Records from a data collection
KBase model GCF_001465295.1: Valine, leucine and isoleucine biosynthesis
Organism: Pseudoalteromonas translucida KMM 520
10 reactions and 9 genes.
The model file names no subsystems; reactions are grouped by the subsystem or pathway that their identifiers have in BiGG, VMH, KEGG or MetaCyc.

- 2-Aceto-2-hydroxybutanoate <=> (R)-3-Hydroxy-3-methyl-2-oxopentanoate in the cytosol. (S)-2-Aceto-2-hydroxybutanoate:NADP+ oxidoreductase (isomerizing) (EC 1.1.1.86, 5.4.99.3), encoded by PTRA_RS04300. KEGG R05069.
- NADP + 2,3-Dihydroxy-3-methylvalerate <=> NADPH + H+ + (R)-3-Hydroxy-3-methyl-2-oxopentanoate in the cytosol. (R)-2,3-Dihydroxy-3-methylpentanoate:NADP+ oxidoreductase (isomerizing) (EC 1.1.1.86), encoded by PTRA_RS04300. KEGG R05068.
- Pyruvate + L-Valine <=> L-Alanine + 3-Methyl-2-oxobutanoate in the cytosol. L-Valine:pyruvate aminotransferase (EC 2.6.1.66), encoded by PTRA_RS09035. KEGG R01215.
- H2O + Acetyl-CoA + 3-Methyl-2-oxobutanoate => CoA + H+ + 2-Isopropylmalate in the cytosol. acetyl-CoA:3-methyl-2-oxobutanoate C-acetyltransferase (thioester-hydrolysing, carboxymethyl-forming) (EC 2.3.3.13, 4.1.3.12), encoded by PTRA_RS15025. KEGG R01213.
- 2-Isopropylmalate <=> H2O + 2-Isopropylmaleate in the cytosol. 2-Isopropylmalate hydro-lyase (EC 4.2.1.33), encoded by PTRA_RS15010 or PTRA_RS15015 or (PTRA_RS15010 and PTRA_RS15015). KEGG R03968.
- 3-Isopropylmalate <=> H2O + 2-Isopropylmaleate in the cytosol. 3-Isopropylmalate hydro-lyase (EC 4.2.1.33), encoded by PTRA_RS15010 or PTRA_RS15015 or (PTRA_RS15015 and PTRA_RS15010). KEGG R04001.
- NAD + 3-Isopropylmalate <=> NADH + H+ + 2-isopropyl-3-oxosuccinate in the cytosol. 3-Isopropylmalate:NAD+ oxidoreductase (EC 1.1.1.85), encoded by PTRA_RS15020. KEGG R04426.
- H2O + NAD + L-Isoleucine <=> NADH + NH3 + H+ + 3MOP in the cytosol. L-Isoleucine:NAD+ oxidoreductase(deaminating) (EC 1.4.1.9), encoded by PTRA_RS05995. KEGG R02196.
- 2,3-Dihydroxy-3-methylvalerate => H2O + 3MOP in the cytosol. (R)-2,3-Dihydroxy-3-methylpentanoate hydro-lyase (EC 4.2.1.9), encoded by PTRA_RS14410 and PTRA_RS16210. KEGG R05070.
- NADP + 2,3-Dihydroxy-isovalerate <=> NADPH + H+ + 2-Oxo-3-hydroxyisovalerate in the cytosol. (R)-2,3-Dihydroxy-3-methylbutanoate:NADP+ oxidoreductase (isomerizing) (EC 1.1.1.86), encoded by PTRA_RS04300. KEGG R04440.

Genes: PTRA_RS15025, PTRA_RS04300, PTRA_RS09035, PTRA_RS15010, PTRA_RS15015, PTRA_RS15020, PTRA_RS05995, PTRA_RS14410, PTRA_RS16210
==
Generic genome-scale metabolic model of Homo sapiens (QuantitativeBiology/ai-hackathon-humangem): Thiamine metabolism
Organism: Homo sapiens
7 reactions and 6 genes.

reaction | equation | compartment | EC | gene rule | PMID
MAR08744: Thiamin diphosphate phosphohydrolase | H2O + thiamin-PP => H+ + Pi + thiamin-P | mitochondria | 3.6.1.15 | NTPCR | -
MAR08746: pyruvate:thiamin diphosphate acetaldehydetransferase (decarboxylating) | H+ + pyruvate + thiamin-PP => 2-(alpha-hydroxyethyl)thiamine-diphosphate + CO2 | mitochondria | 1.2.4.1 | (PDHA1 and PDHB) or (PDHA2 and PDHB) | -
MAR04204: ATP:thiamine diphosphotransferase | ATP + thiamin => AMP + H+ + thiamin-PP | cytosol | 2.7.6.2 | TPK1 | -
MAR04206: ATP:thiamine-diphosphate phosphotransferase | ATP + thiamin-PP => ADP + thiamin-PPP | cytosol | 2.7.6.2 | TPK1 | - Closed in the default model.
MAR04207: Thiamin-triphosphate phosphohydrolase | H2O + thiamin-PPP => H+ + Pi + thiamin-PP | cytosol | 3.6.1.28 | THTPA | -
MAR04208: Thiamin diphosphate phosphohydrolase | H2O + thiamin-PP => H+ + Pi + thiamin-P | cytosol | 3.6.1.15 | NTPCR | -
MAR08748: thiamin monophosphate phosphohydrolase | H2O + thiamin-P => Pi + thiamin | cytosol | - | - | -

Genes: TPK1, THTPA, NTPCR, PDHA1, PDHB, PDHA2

◆ Your instructions: Reproduce only the lines above, starting at the line with "MAR08748: thiamin monophosphate" and ending at the line with "Genes: TPK1, THTPA, NTPCR, PDHA1, PDHB, PDHA2", exactly as written.

◆ Answer for this exercise:
MAR08748: thiamin monophosphate phosphohydrolase | H2O + thiamin-P => Pi + thiamin | cytosol | - | - | -

Genes: TPK1, THTPA, NTPCR, PDHA1, PDHB, PDHA2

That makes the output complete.